◆ **Task requirements**: Could you please write out the data shown below, exactly and in full?

○ ○ ○ ○ ○ ○ ○

(No2) | 0.0095785 prot_Q96GR2 [extracellular] + pmet_HMR_3002 [endoplasmic reticulum] -> (11Z,14Z)-eicosadienoyl-CoA [endoplasmic reticulum] + AMP [endoplasmic reticulum] + PPi [endoplasmic reticulum] | several | - | ACSBG1 | -
(No3) | 0.0095785 prot_O95573 [extracellular] + pmet_HMR_3002 [endoplasmic reticulum] -> (11Z,14Z)-eicosadienoyl-CoA [endoplasmic reticulum] + AMP [endoplasmic reticulum] + PPi [endoplasmic reticulum] | several | - | ACSL3 | -
(No4) | 0.0095785 prot_Q5FVE4 [extracellular] + pmet_HMR_3002 [endoplasmic reticulum] -> (11Z,14Z)-eicosadienoyl-CoA [endoplasmic reticulum] + AMP [endoplasmic reticulum] + PPi [endoplasmic reticulum] | several | - | ACSBG2 | -
(No5) | 0.0095785 prot_O14975 [extracellular] + pmet_HMR_3002 [endoplasmic reticulum] -> (11Z,14Z)-eicosadienoyl-CoA [endoplasmic reticulum] + AMP [endoplasmic reticulum] + PPi [endoplasmic reticulum] | several | - | SLC27A2 | -
(No6) | 0.0095785 prot_P33121 [extracellular] + pmet_HMR_3002 [endoplasmic reticulum] -> (11Z,14Z)-eicosadienoyl-CoA [endoplasmic reticulum] + AMP [endoplasmic reticulum] + PPi [endoplasmic reticulum] | several | - | ACSL1 | -
(No7) | 0.0095785 prot_Q9UKU0 [extracellular] + pmet_HMR_3002 [endoplasmic reticulum] -> (11Z,14Z)-eicosadienoyl-CoA [endoplasmic reticulum] + AMP [endoplasmic reticulum] + PPi [endoplasmic reticulum] | several | - | ACSL6 | -
(No8) | 0.0095785 prot_Q9ULC5 [extracellular] + pmet_HMR_3002 [endoplasmic reticulum] -> (11Z,14Z)-eicosadienoyl-CoA [endoplasmic reticulum] + AMP [endoplasmic reticulum] + PPi [endoplasmic reticulum] | several | - | ACSL5 | -
(No9) | 0.0095785 prot_A0A087WXM9 [extracellular] + pmet_HMR_3002 [endoplasmic reticulum] -> (11Z,14Z)-eicosadienoyl-CoA [endoplasmic reticulum] + AMP [endoplasmic reticulum] + PPi [endoplasmic reticulum] | several | - | MEIKIN | -
(arm) | (13Z,16Z)-docosadienoic acid + ATP + CoA -> pmet_HMR_3003 | endoplasmic reticulum | - | ACSL4 or ACSBG1 or ACSL3 or ACSBG2 or SLC27A2 or ACSL1 or ACSL6 or ACSL5 or MEIKIN | -
(No1) | 0.0095785 prot_O60488 [extracellular] + pmet_HMR_3003 [endoplasmic reticulum] -> (13Z,16Z)-docosadienoyl-CoA [endoplasmic reticulum] + AMP [endoplasmic reticulum] + PPi [endoplasmic reticulum] | several | - | ACSL4 | -
(reversible) (arm) | (13Z,16Z)-docosadienoyl-CoA + AMP + PPi -> pmet_HMR_3003_REV | endoplasmic reticulum | - | ACSL4 or ACSBG1 or ACSL3 or ACSBG2 or SLC27A2 or ACSL1 or ACSL6 or ACSL5 or MEIKIN | -
(reversible) (No1) | 0.00023148 prot_O60488 [extracellular] + pmet_HMR_3003_REV [endoplasmic reticulum] -> (13Z,16Z)-docosadienoic acid [endoplasmic reticulum] + ATP [endoplasmic reticulum] + CoA [endoplasmic reticulum] | several | - | ACSL4 | -
(reversible) (No2) | 0.00023148 prot_Q96GR2 [extracellular] + pmet_HMR_3003_REV [endoplasmic reticulum] -> (13Z,16Z)-docosadienoic acid [endoplasmic reticulum] + ATP [endoplasmic reticulum] + CoA [endoplasmic reticulum] | several | - | ACSBG1 | -
(reversible) (No3) | 0.00023148 prot_O95573 [extracellular] + pmet_HMR_3003_REV [endoplasmic reticulum] -> (13Z,16Z)-docosadienoic acid [endoplasmic reticulum] + ATP [endoplasmic reticulum] + CoA [endoplasmic reticulum] | several | - | ACSL3 | -
(reversible) (No4) | 0.00023148 prot_Q5FVE4 [extracellular] + pmet_HMR_3003_REV [endoplasmic reticulum] -> (13Z,16Z)-docosadienoic acid [endoplasmic reticulum] + ATP [endoplasmic reticulum] + CoA [endoplasmic reticulum] | several | - | ACSBG2 | -
(reversible) (No5) | 0.00023148 prot_O14975 [extracellular] + pmet_HMR_3003_REV [endoplasmic reticulum] -> (13Z,16Z)-docosadienoic acid [endoplasmic reticulum] + ATP [endoplasmic reticulum] + CoA [endoplasmic reticulum] | several | - | SLC27A2 | -
(reversible) (No6) | 0.00023148 prot_P33121 [extracellular] + pmet_HMR_3003_REV [endoplasmic reticulum] -> (13Z,16Z)-docosadienoic acid [endoplasmic reticulum] + ATP [endoplasmic reticulum] + CoA [endoplasmic reticulum] | several | - | ACSL1 | -
(reversible) (No7) | 0.00023148 prot_Q9UKU0 [extracellular] + pmet_HMR_3003_REV [endoplasmic reticulum] -> (13Z,16Z)-docosadienoic acid [endoplasmic reticulum] + ATP [endoplasmic reticulum] + CoA [endoplasmic reticulum] | several | - | ACSL6 | -
(reversible) (No8) | 0.00023148 prot_Q9ULC5 [extracellular] + pmet_HMR_3003_REV [endoplasmic reticulum] -> (13Z,16Z)-docosadienoic acid [endoplasmic reticulum] + ATP [endoplasmic reticulum] + CoA [endoplasmic reticulum] | several | - | ACSL5 | -
(reversible) (No9) | 0.00023148 prot_A0A087WXM9 [extracellular] + pmet_HMR_3003_REV [endoplasmic reticulum] -> (13Z,16Z)-docosadienoic acid [endoplasmic reticulum] + ATP [endoplasmic reticulum] + CoA [endoplasmic reticulum] | several | - | MEIKIN | -
(No2) | 0.0095785 prot_Q96GR2 [extracellular] + pmet_HMR_3003 [endoplasmic reticulum] -> (13Z,16Z)-docosadienoyl-CoA [endoplasmic reticulum] + AMP [endoplasmic reticulum] + PPi [endoplasmic reticulum] | several | - | ACSBG1 | -
(No3) | 0.0095785 prot_O95573 [extracellular] + pmet_HMR_3003 [endoplasmic reticulum] -> (13Z,16Z)-docosadienoyl-CoA [endoplasmic reticulum] + AMP [endoplasmic reticulum] + PPi [endoplasmic reticulum] | several | - | ACSL3 | -
(No4) | 0.0095785 prot_Q5FVE4 [extracellular] + pmet_HMR_3003 [endoplasmic reticulum] -> (13Z,16Z)-docosadienoyl-CoA [endoplasmic reticulum] + AMP [endoplasmic reticulum] + PPi [endoplasmic reticulum] | several | - | ACSBG2 | -
(No5) | 0.0095785 prot_O14975 [extracellular] + pmet_HMR_3003 [endoplasmic reticulum] -> (13Z,16Z)-docosadienoyl-CoA [endoplasmic reticulum] + AMP [endoplasmic reticulum] + PPi [endoplasmic reticulum] | several | - | SLC27A2 | -
(No6) | 0.0095785 prot_P33121 [extracellular] + pmet_HMR_3003 [endoplasmic reticulum] -> (13Z,16Z)-docosadienoyl-CoA [endoplasmic reticulum] + AMP [endoplasmic reticulum] + PPi [endoplasmic reticulum] | several | - | ACSL1 | -
(No7) | 0.0095785 prot_Q9UKU0 [extracellular] + pmet_HMR_3003 [endoplasmic reticulum] -> (13Z,16Z)-docosadienoyl-CoA [endoplasmic reticulum] + AMP [endoplasmic reticulum] + PPi [endoplasmic reticulum] | several | - | ACSL6 | -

○ ○ ○ ○ ○ ○ ○

◆ **Task response**:
(No2) | 0.0095785 prot_Q96GR2 [extracellular] + pmet_HMR_3002 [endoplasmic reticulum] -> (11Z,14Z)-eicosadienoyl-CoA [endoplasmic reticulum] + AMP [endoplasmic reticulum] + PPi [endoplasmic reticulum] | several | - | ACSBG1 | -
(No3) | 0.0095785 prot_O95573 [extracellular] + pmet_HMR_3002 [endoplasmic reticulum] -> (11Z,14Z)-eicosadienoyl-CoA [endoplasmic reticulum] + AMP [endoplasmic reticulum] + PPi [endoplasmic reticulum] | several | - | ACSL3 | -
(No4) | 0.0095785 prot_Q5FVE4 [extracellular] + pmet_HMR_3002 [endoplasmic reticulum] -> (11Z,14Z)-eicosadienoyl-CoA [endoplasmic reticulum] + AMP [endoplasmic reticulum] + PPi [endoplasmic reticulum] | several | - | ACSBG2 | -
(No5) | 0.0095785 prot_O14975 [extracellular] + pmet_HMR_3002 [endoplasmic reticulum] -> (11Z,14Z)-eicosadienoyl-CoA [endoplasmic reticulum] + AMP [endoplasmic reticulum] + PPi [endoplasmic reticulum] | several | - | SLC27A2 | -
(No6) | 0.0095785 prot_P33121 [extracellular] + pmet_HMR_3002 [endoplasmic reticulum] -> (11Z,14Z)-eicosadienoyl-CoA [endoplasmic reticulum] + AMP [endoplasmic reticulum] + PPi [endoplasmic reticulum] | several | - | ACSL1 | -
(No7) | 0.0095785 prot_Q9UKU0 [extracellular] + pmet_HMR_3002 [endoplasmic reticulum] -> (11Z,14Z)-eicosadienoyl-CoA [endoplasmic reticulum] + AMP [endoplasmic reticulum] + PPi [endoplasmic reticulum] | several | - | ACSL6 | -
(No8) | 0.0095785 prot_Q9ULC5 [extracellular] + pmet_HMR_3002 [endoplasmic reticulum] -> (11Z,14Z)-eicosadienoyl-CoA [endoplasmic reticulum] + AMP [endoplasmic reticulum] + PPi [endoplasmic reticulum] | several | - | ACSL5 | -
(No9) | 0.0095785 prot_A0A087WXM9 [extracellular] + pmet_HMR_3002 [endoplasmic reticulum] -> (11Z,14Z)-eicosadienoyl-CoA [endoplasmic reticulum] + AMP [endoplasmic reticulum] + PPi [endoplasmic reticulum] | several | - | MEIKIN | -
(arm) | (13Z,16Z)-docosadienoic acid + ATP + CoA -> pmet_HMR_3003 | endoplasmic reticulum | - | ACSL4 or ACSBG1 or ACSL3 or ACSBG2 or SLC27A2 or ACSL1 or ACSL6 or ACSL5 or MEIKIN | -
(No1) | 0.0095785 prot_O60488 [extracellular] + pmet_HMR_3003 [endoplasmic reticulum] -> (13Z,16Z)-docosadienoyl-CoA [endoplasmic reticulum] + AMP [endoplasmic reticulum] + PPi [endoplasmic reticulum] | several | - | ACSL4 | -
(reversible) (arm) | (13Z,16Z)-docosadienoyl-CoA + AMP + PPi -> pmet_HMR_3003_REV | endoplasmic reticulum | - | ACSL4 or ACSBG1 or ACSL3 or ACSBG2 or SLC27A2 or ACSL1 or ACSL6 or ACSL5 or MEIKIN | -
(reversible) (No1) | 0.00023148 prot_O60488 [extracellular] + pmet_HMR_3003_REV [endoplasmic reticulum] -> (13Z,16Z)-docosadienoic acid [endoplasmic reticulum] + ATP [endoplasmic reticulum] + CoA [endoplasmic reticulum] | several | - | ACSL4 | -
(reversible) (No2) | 0.00023148 prot_Q96GR2 [extracellular] + pmet_HMR_3003_REV [endoplasmic reticulum] -> (13Z,16Z)-docosadienoic acid [endoplasmic reticulum] + ATP [endoplasmic reticulum] + CoA [endoplasmic reticulum] | several | - | ACSBG1 | -
(reversible) (No3) | 0.00023148 prot_O95573 [extracellular] + pmet_HMR_3003_REV [endoplasmic reticulum] -> (13Z,16Z)-docosadienoic acid [endoplasmic reticulum] + ATP [endoplasmic reticulum] + CoA [endoplasmic reticulum] | several | - | ACSL3 | -
(reversible) (No4) | 0.00023148 prot_Q5FVE4 [extracellular] + pmet_HMR_3003_REV [endoplasmic reticulum] -> (13Z,16Z)-docosadienoic acid [endoplasmic reticulum] + ATP [endoplasmic reticulum] + CoA [endoplasmic reticulum] | several | - | ACSBG2 | -
(reversible) (No5) | 0.00023148 prot_O14975 [extracellular] + pmet_HMR_3003_REV [endoplasmic reticulum] -> (13Z,16Z)-docosadienoic acid [endoplasmic reticulum] + ATP [endoplasmic reticulum] + CoA [endoplasmic reticulum] | several | - | SLC27A2 | -
(reversible) (No6) | 0.00023148 prot_P33121 [extracellular] + pmet_HMR_3003_REV [endoplasmic reticulum] -> (13Z,16Z)-docosadienoic acid [endoplasmic reticulum] + ATP [endoplasmic reticulum] + CoA [endoplasmic reticulum] | several | - | ACSL1 | -
(reversible) (No7) | 0.00023148 prot_Q9UKU0 [extracellular] + pmet_HMR_3003_REV [endoplasmic reticulum] -> (13Z,16Z)-docosadienoic acid [endoplasmic reticulum] + ATP [endoplasmic reticulum] + CoA [endoplasmic reticulum] | several | - | ACSL6 | -
(reversible) (No8) | 0.00023148 prot_Q9ULC5 [extracellular] + pmet_HMR_3003_REV [endoplasmic reticulum] -> (13Z,16Z)-docosadienoic acid [endoplasmic reticulum] + ATP [endoplasmic reticulum] + CoA [endoplasmic reticulum] | several | - | ACSL5 | -
(reversible) (No9) | 0.00023148 prot_A0A087WXM9 [extracellular] + pmet_HMR_3003_REV [endoplasmic reticulum] -> (13Z,16Z)-docosadienoic acid [endoplasmic reticulum] + ATP [endoplasmic reticulum] + CoA [endoplasmic reticulum] | several | - | MEIKIN | -
(No2) | 0.0095785 prot_Q96GR2 [extracellular] + pmet_HMR_3003 [endoplasmic reticulum] -> (13Z,16Z)-docosadienoyl-CoA [endoplasmic reticulum] + AMP [endoplasmic reticulum] + PPi [endoplasmic reticulum] | several | - | ACSBG1 | -
(No3) | 0.0095785 prot_O95573 [extracellular] + pmet_HMR_3003 [endoplasmic reticulum] -> (13Z,16Z)-docosadienoyl-CoA [endoplasmic reticulum] + AMP [endoplasmic reticulum] + PPi [endoplasmic reticulum] | several | - | ACSL3 | -
(No4) | 0.0095785 prot_Q5FVE4 [extracellular] + pmet_HMR_3003 [endoplasmic reticulum] -> (13Z,16Z)-docosadienoyl-CoA [endoplasmic reticulum] + AMP [endoplasmic reticulum] + PPi [endoplasmic reticulum] | several | - | ACSBG2 | -
(No5) | 0.0095785 prot_O14975 [extracellular] + pmet_HMR_3003 [endoplasmic reticulum] -> (13Z,16Z)-docosadienoyl-CoA [endoplasmic reticulum] + AMP [endoplasmic reticulum] + PPi [endoplasmic reticulum] | several | - | SLC27A2 | -
(No6) | 0.0095785 prot_P33121 [extracellular] + pmet_HMR_3003 [endoplasmic reticulum] -> (13Z,16Z)-docosadienoyl-CoA [endoplasmic reticulum] + AMP [endoplasmic reticulum] + PPi [endoplasmic reticulum] | several | - | ACSL1 | -
(No7) | 0.0095785 prot_Q9UKU0 [extracellular] + pmet_HMR_3003 [endoplasmic reticulum] -> (13Z,16Z)-docosadienoyl-CoA [endoplasmic reticulum] + AMP [endoplasmic reticulum] + PPi [endoplasmic reticulum] | several | - | ACSL6 | -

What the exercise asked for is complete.